残り8秒あたりで、ガコンと取り出し口に紙の箱が落ちてきた。盛大に傾いている。7・6・5・4・3・2・1と数えたところで、「できあがりました!商品をお取りください。またどうぞ!」と機械音声が流れて、カチリと取り出し口のロックが外れた。片手を突っ込んで箱をがしりと掴む。めちゃくちゃ熱くて容赦なく火傷した。大きさは15センチ四方といったところか。箱の四隅を両手の指の腹で支えて、財布の上まで移す。これなら、財布を支えれば持ち運べる。るんるんで食堂に戻り、空いている席に座ってミシン目に沿って箱を開ける。プラトレーのフィルムを剥がすと、ほわあ〜んと湯気が立ち上り、芳しい香りが漂った。箱の中で一緒に熱々になっているプラのスプーンを取り出し、包装のビニールを破る。ビニールが一気に収縮してスプーンから剥がれなくなったが、食べる丸いところだけピリピリとこそいで、ざっくりと炒飯に突き立て、掬い上げ、口に入れた。

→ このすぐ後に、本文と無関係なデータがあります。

120. Biotin synthase
   [2Fe-2S] iron-sulfur cluster + S-Adenosyl-L-methionine + Dethiobiotin => [2Fe-1S] desulfurated iron-sulfur cluster + Biotin + 5'-Deoxyadenosine + H+ + L-Methionine  (cytosol)

121. SUF [2Fe-2S] regeneration
   [2Fe-1S] desulfurated iron-sulfur cluster + ATP + H2O + SufBCD scaffold complex + SufSE with bound sulfur => ADP + 5 H+ + Phosphate + SufBCD with bound [2Fe-2S] cluster + SufSE sulfur acceptor complex  (cytosol)
   Genes: WP_003587751.1 and WP_012557782.1 and WP_012557783.1 and WP_012557784.1 and WP_037073856.1

122. SUF [2Fe-2S] Synthesis II
   ATP + FADH2 + 2 Fe2+ + H2O + SufBCD with bound [2Fe-2S] cluster + 2 SufSE with bound sulfur => ADP + FAD + 7 H+ + Phosphate + SufBCD with two bound [2Fe-2S] clusters + 2 SufSE sulfur acceptor complex  (cytosol)

123. SUF [4Fe-4S] Reduction
   FADH2 + 2 H+ + SufBCD with two bound [2Fe-2S] clusters => FAD + SufBCD with bound [4Fe-4S] cluster  (cytosol)
   Genes: WP_012557783.1 and WP_012557784.1 and WP_037073856.1

124. SUF [4Fe-4S] Transfer
   4 H+ + SufBCD with bound [4Fe-4S] cluster => [4Fe-4S] iron-sulfur cluster + SufBCD scaffold complex  (cytosol)
   Genes: WP_003586280.1 and WP_012557783.1 and WP_012557784.1 and WP_037073856.1

125. SUF Cysteine desulfuration
   L-Cysteine + SufSE sulfur acceptor complex => L-Alanine + SufSE with bound sulfur  (cytosol)
   Genes: WP_003587751.1 and WP_012557782.1

126. SUF [2Fe-2S] Transfer
   4 H+ + SufBCD with bound [2Fe-2S] cluster => [2Fe-2S] iron-sulfur cluster + SufBCD scaffold complex  (cytosol)
   Genes: WP_003586280.1 and WP_012557783.1 and WP_012557784.1 and WP_037073856.1

127. 3-methyl-2-oxobutanoate hydroxymethyltransferase, EC 2.1.2.11
   3-Methyl-2-oxobutanoate + H2O + 5,10-Methylenetetrahydrofolate => 2-Dehydropantoate + 5,6,7,8-Tetrahydrofolate  (cytosol)
   Genes: WP_003592051.1

128. 2-dehydropantoate 2-reductase, EC 1.1.1.169
   2-Dehydropantoate + H+ + NADPH => NADP+ + (R)-Pantoate  (cytosol)
   Genes: WP_003593524.1

129. NAD diphosphatase, EC 3.6.1.9
   H2O + NAD+ => AMP + 2 H+ + NMN  (cytosol)
   Genes: WP_003589331.1 or WP_012558361.1

130. Nicotinamide-nucleotide adenylyltransferase, EC 2.7.7.18
   ATP + H+ + NMN => NAD+ + Diphosphate  (cytosol)
   Genes: WP_049778307.1

131. NAD kinase, EC 2.7.1.23
   ATP + NAD+ => ADP + H+ + NADP+  (cytosol)
   Genes: WP_003587218.1

132. NAD synthase (nh3), EC 6.3.1.5
   ATP + Deamino-NAD+ + Ammonium => AMP + H+ + NAD+ + Diphosphate  (cytosol)
   Genes: WP_012557003.1 or WP_012557861.1

133. Nmn hydrolysis, EC 3.1.3.5
   H2O + NMN => Phosphate + N Ribosylnicotinamide C11H15N2O5  (extracellular space)
   Genes: WP_012559065.1

134. Nicotinamidase, EC 3.5.1.19
   H2O + Nicotinamide => Nicotinate + Ammonium  (cytosol)
   Genes: WP_003591771.1 or WP_012555557.1 or WP_012558350.1

135. Nicotinic acid mononucleotide pyrophosphorylase, EC 6.3.4.21
   ATP + H2O + Nicotinate + 5-Phospho-alpha-D-ribose 1-diphosphate => ADP + Nicotinate D-ribonucleotide + Phosphate + Diphosphate  (cytosol)
   Genes: WP_003589251.1

136. Ribosylnicotinamide kinase, EC 2.7.1.22
   ATP + N Ribosylnicotinamide C11H15N2O5 => ADP + H+ + NMN  (cytosol)
   Genes: WP_012558552.1

137. O-succinylbenzoate-CoA synthase, EC 4.2.1.113
   2-Succinyl-6-hydroxy-2,4-cyclohexadiene-1-carboxylate => H2O + O-Succinylbenzoate  (cytosol)
   Genes: WP_012559909.1

138. O-succinylbenzoate-CoA ligase, EC 6.2.1.26
   ATP + CoA + O-Succinylbenzoate => AMP + Diphosphate + O-Succinylbenzoyl-CoA  (cytosol)
   Genes: WP_012559735.1

139. 1,4-dihydroxy-2-napthoyl-CoA synthase
   H+ + O-Succinylbenzoyl-CoA => 1,4-dihydroxy-2-napthoyl-CoA + H2O  (cytosol)

140. 1,4-dihydroxy-2-napthoyl-CoA thioesterase
   1,4-dihydroxy-2-napthoyl-CoA + H2O => CoA + 1,4-Dihydroxy-2-naphthoate + H+  (cytosol)
   Genes: WP_012558842.1

141. Tyrosine lyase, EC 4.1.99.19
   S-Adenosyl-L-methionine + NADPH + L-Tyrosine => P-Cresol + 5'-Deoxyadenosine + Dehydroglycine + H+ + L-Methionine + NADP+  (cytosol)
   Genes: WP_012560022.1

 それからわたしは、「直火焼炒飯」の虜となった。毎週土曜日は、雨の日も風の日も雪の日も自販機の前で解凍を待っていた。たまに「焼豚おにぎり&からあげ」に浮気したが、私の心は「直火焼炒飯」と共にあった。やがてリプトンのレモンティーがそこに加わり、紙パックにストローを挿して一緒に流し込んだ。いつしかできた後輩が、先輩がいつも食べてるので気になって、と「直火焼炒飯」を頬張っているのを見たときは、レモンティーと合うから試してみな、と通ぶった常連のようなことも言った。

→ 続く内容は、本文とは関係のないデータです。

Mycoplasma pulmonis UAB CTIP (ModelSEED/ProjectNotebooks): Exchange and demand reactions
Organism: Mycoplasmopsis pulmonis UAB CTIP
62 reactions.

Boundary reactions, extracellular space, both ways: K+; N-Acetyl-D-glucosamine; Ala-Gln; Riboflavin; L-Arginine; met-L-ala-L; Amylotriose; Phosphate; H2O; Glycerol; Gly-Gln; gly-pro-L; Na+; Gly-Met; Maltohexaose; Sulfate; Ca2+; PAN; L-alanylglycine; Gly-Tyr; Zn2+; CO2; Spermidine; D-Ribose; O2; Adenosine; Gly-Phe; ala-L-glu-L; L-Alanine; Cu2+; Urea; Maltose; L-Valine; Mg; Putrescine; Ala-Leu; Gly-Leu; L-Arabinose; Co2+; Fe2+; Cytidine; Folate; Nicotinamide ribonucleotide; Ala-His; Gly-Cys; Thyminose; chromate; H+; gly-asn-L; gly-asp-L; Cl-; Mn2+; gly-glu-L; ala-L-Thr-L; L-Lysine; fe3; Cys-Gly; L-Isoleucine; ala-L-asp-L; D-Glucose; L-Tryptophan.

Boundary reactions, cytosol, both ways: Biomass.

 解凍を待ちながら眺める景色は、季節と共に移り変わった。部室に入りきらないからと外で着替えさせられていた下っ端の野球部員は、入部したばかりの新入生に「外で着替えろ!」と偉そうに指示を出すようになっていた。大掃除でもしたのだろうか、どこかの部室から引きずり出されて軒下に積み上げられた大量の荷物に紛れていたいちご100%の5巻が、持ち主不明のまま連日の台風でひどい有様になっていた。学校裏の公園で紅葉を迎えた銀杏が実を落とし、ランニングに出た陸上部が踏んづけて、強烈な香りと一緒に帰ってきた。カラフルなカタログを抱えた女子テニス部が、来年度のユニフォームどうする?スコートは白がいいかな?こんな寒いとスコートとか無理だよね、と白い息を吐きながら通り過ぎていった。

 あの頃、手元にあったのは、ページを更新するたびにパケット通信料が発生するガラケーだけだった。今のようにスマホがあったなら、きっと景色ではなく画面を眺めていただろう。

 春が来て、夏が来て、秋が来て、冬が来て、いくつも過ぎ去っていった。高校生になり、平日も食堂の利用が許されるようになったが、私は相変わらず、土曜日に「直火焼炒飯」を食べることを毎週の楽しみとしていた。その頃には、ごめん!わたしのお昼も一緒に買ってきて!とお金を渡せば、何も言わずとも「直火焼炒飯」とリプトンのレモンティーが手渡されるようになっていた。

 やがて、わたしは高校3年生となった。待ち受ける受験と卒業。これから実施される行事は、運動会も文化祭も何もかも、全てが最後。一抹の寂しさと不安が漂う春の訪れ――時期を同じくして発表されたのは、食堂の取り壊しであった。